--- Material for this exercise ---

IMP biosynthesis via de novo pathway in Synechococcus sp. (strain CC9902)

Class: Purine metabolism

Sub-pathway: 5-amino-1-(5-phospho-D-ribosyl)imidazole-4-carboxamide from 5-amino-1-(5-phospho-D-ribosyl)imidazole-4-carboxylate
Step 1 of 2: Phosphoribosylaminoimidazole-succinocarboxamide synthase, gene purC (Syncc9902_0553), UniProt Q3AZF6, EC 6.3.2.6
  5-amino-1-(5-phospho-D-ribosyl)imidazole-4-carboxylate + L-aspartate + ATP = (2S)-2-[5-amino-1-(5-phospho-beta-D-ribosyl)imidazole-4-carboxamido]succinate + ADP + phosphate + 2 H(+) [RHEA:22628]
  Evidence for the pathway: by sequence model

Sub-pathway: 5-formamido-1-(5-phospho-D-ribosyl)imidazole-4-carboxamide from 5-amino-1-(5-phospho-D-ribosyl)imidazole-4-carboxamide (10-formyl THF route)
Step 1 of 1: Bifunctional purine biosynthesis protein PurH, gene purH (Syncc9902_0272), UniProt Q3B083, EC 2.1.2.3, 3.5.4.10
  (6R)-10-formyltetrahydrofolate + 5-amino-1-(5-phospho-beta-D-ribosyl)imidazole-4-carboxamide = 5-formamido-1-(5-phospho-D-ribosyl)imidazole-4-carboxamide + (6S)-5,6,7,8-tetrahydrofolate [RHEA:22192]
  IMP + H2O = 5-formamido-1-(5-phospho-D-ribosyl)imidazole-4-carboxamide [RHEA:18445]
  Evidence for the pathway: by sequence model

Sub-pathway: IMP from 5-formamido-1-(5-phospho-D-ribosyl)imidazole-4-carboxamide
Step 1 of 1: Bifunctional purine biosynthesis protein PurH, gene purH (Syncc9902_0272), UniProt Q3B083, EC 2.1.2.3, 3.5.4.10
  (6R)-10-formyltetrahydrofolate + 5-amino-1-(5-phospho-beta-D-ribosyl)imidazole-4-carboxamide = 5-formamido-1-(5-phospho-D-ribosyl)imidazole-4-carboxamide + (6S)-5,6,7,8-tetrahydrofolate [RHEA:22192]
  IMP + H2O = 5-formamido-1-(5-phospho-D-ribosyl)imidazole-4-carboxamide [RHEA:18445]
  Evidence for the pathway: by sequence model

Sub-pathway: N(2)-formyl-N(1)-(5-phospho-D-ribosyl)glycinamide from N(1)-(5-phospho-D-ribosyl)glycinamide (formate route)
Step 1 of 1: Formate-dependent phosphoribosylglycinamide formyltransferase, gene purT (Syncc9902_2314), UniProt Q3AUF2, EC 6.3.1.21
  N(1)-(5-phospho-beta-D-ribosyl)glycinamide + formate + ATP => N(2)-formyl-N(1)-(5-phospho-beta-D-ribosyl)glycinamide + ADP + phosphate + H(+) [RHEA:24829]
  Evidence for the pathway: by sequence model

Sub-pathway: 5-amino-1-(5-phospho-D-ribosyl)imidazole from N(2)-formyl-N(1)-(5-phospho-D-ribosyl)glycinamide
Step 1 of 2: Phosphoribosylformylglycinamidine synthase subunit PurL, gene purL (Syncc9902_0003), UniProt Q3B100, EC 6.3.5.3
  N(2)-formyl-N(1)-(5-phospho-beta-D-ribosyl)glycinamide + L-glutamine + ATP + H2O = 2-formamido-N(1)-(5-O-phospho-beta-D-ribosyl)acetamidine + L-glutamate + ADP + phosphate + H(+) [RHEA:17129]
  Location: Cytoplasm
  Evidence for the pathway: by sequence model
Step 1 of 2: Phosphoribosylformylglycinamidine synthase subunit PurQ, gene purQ (Syncc9902_0800), UniProt Q3AYR1, EC 6.3.5.3, 3.5.1.2
  N(2)-formyl-N(1)-(5-phospho-beta-D-ribosyl)glycinamide + L-glutamine + ATP + H2O = 2-formamido-N(1)-(5-O-phospho-beta-D-ribosyl)acetamidine + L-glutamate + ADP + phosphate + H(+) [RHEA:17129]
  L-glutamine + H2O = L-glutamate + NH4(+) [RHEA:15889]
  Location: Cytoplasm
  Evidence for the pathway: by sequence model
Step 2 of 2: Phosphoribosylformylglycinamidine cyclo-ligase, gene purM (Syncc9902_1916), UniProt Q3AUU9, EC 6.3.3.1
  2-formamido-N(1)-(5-O-phospho-beta-D-ribosyl)acetamidine + ATP = 5-amino-1-(5-phospho-beta-D-ribosyl)imidazole + ADP + phosphate + H(+) [RHEA:23032]
  Location: Cytoplasm
  Evidence for the pathway: by sequence model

---

Problem
Find the lines above that contain the word "route" and copy each one.

Answer box
Sub-pathway: 5-formamido-1-(5-phospho-D-ribosyl)imidazole-4-carboxamide from 5-amino-1-(5-phospho-D-ribosyl)imidazole-4-carboxamide (10-formyl THF route)
Sub-pathway: N(2)-formyl-N(1)-(5-phospho-D-ribosyl)glycinamide from N(1)-(5-phospho-D-ribosyl)glycinamide (formate route)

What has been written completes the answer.